▸ WORK REQUEST
Starting at the line that holds "- H+ [periplasm] + Potassium" and stopping at the line that holds "- ATP [cytosol] + H2O [cytosol] + Magnesium", restate the records below word for word, with both of those lines included.

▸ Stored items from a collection
○ ○ ○ ○ ○
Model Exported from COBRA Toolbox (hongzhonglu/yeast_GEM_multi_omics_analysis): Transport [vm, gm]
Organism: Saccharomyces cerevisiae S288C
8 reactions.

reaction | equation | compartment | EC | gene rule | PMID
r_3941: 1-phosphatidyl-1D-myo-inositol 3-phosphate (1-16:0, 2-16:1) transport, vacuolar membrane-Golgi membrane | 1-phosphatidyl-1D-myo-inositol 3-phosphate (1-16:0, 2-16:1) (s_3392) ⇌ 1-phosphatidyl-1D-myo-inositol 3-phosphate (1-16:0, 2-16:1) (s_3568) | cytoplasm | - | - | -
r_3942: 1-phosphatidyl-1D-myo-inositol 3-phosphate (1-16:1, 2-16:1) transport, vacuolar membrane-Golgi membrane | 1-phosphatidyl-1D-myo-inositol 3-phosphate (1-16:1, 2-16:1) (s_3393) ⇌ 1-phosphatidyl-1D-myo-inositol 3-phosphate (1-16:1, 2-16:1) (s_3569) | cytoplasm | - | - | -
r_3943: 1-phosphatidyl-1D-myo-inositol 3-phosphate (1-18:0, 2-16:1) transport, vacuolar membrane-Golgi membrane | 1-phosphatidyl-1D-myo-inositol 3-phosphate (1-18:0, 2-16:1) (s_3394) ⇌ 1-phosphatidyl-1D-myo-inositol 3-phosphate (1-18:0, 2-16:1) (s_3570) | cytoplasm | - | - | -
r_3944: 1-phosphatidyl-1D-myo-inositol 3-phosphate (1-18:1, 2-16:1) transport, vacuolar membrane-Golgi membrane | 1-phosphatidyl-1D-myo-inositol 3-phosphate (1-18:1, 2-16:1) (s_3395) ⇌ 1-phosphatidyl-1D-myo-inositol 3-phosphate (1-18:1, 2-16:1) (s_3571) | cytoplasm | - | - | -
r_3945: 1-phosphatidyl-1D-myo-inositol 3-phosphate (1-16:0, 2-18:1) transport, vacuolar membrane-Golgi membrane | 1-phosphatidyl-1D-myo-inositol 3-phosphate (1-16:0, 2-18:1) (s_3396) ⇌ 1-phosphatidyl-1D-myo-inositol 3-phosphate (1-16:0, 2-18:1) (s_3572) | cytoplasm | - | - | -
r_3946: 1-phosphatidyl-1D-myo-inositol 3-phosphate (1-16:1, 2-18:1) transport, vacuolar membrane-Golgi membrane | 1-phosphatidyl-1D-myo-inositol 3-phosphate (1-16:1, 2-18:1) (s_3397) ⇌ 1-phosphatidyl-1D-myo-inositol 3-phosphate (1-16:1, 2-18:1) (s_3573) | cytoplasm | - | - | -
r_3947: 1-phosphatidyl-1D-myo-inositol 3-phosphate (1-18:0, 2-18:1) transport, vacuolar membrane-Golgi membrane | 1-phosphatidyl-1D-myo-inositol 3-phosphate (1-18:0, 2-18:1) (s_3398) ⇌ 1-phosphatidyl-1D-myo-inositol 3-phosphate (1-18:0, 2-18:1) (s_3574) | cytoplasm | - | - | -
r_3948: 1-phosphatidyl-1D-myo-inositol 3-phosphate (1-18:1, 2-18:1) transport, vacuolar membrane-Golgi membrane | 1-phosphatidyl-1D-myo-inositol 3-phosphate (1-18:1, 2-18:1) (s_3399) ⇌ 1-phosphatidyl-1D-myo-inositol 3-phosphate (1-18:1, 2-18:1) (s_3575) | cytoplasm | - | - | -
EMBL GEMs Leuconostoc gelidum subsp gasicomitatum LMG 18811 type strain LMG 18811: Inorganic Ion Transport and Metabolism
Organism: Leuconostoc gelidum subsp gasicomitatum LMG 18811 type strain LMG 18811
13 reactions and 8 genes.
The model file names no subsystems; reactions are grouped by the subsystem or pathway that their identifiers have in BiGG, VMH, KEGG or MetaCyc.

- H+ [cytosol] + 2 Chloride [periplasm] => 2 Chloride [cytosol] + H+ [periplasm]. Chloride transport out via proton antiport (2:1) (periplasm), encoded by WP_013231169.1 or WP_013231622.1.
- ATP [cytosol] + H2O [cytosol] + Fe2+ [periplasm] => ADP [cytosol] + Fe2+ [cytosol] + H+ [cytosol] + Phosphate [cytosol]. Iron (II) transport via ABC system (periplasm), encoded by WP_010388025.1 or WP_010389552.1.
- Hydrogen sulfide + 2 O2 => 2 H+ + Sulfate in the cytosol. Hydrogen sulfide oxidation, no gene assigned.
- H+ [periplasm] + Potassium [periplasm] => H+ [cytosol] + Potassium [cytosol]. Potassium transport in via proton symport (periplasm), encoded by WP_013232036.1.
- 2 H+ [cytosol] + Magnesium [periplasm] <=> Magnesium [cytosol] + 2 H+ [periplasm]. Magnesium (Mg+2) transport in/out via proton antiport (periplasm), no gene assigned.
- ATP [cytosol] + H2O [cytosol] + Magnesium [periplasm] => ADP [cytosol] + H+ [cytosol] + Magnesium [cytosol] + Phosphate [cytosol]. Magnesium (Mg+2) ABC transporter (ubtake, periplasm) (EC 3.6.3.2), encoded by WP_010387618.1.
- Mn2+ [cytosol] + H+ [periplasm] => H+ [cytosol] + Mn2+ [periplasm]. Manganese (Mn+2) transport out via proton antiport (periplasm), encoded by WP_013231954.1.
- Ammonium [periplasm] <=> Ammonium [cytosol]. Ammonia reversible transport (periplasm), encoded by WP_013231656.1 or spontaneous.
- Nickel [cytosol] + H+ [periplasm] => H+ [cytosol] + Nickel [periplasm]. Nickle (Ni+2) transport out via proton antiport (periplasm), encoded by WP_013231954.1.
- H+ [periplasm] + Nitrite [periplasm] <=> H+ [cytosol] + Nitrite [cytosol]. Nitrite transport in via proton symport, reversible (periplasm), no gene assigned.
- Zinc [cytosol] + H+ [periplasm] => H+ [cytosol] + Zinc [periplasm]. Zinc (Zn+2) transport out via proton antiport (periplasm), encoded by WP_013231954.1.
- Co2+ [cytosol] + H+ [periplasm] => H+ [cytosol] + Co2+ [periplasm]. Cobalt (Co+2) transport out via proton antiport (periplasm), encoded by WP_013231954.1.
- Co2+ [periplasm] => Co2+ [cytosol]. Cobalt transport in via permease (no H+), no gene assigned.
○ ○ ○ ○ ○
▸ EXERCISE OUTPUT
- H+ [periplasm] + Potassium [periplasm] => H+ [cytosol] + Potassium [cytosol]. Potassium transport in via proton symport (periplasm), encoded by WP_013232036.1.
- 2 H+ [cytosol] + Magnesium [periplasm] <=> Magnesium [cytosol] + 2 H+ [periplasm]. Magnesium (Mg+2) transport in/out via proton antiport (periplasm), no gene assigned.
- ATP [cytosol] + H2O [cytosol] + Magnesium [periplasm] => ADP [cytosol] + H+ [cytosol] + Magnesium [cytosol] + Phosphate [cytosol]. Magnesium (Mg+2) ABC transporter (ubtake, periplasm) (EC 3.6.3.2), encoded by WP_010387618.1.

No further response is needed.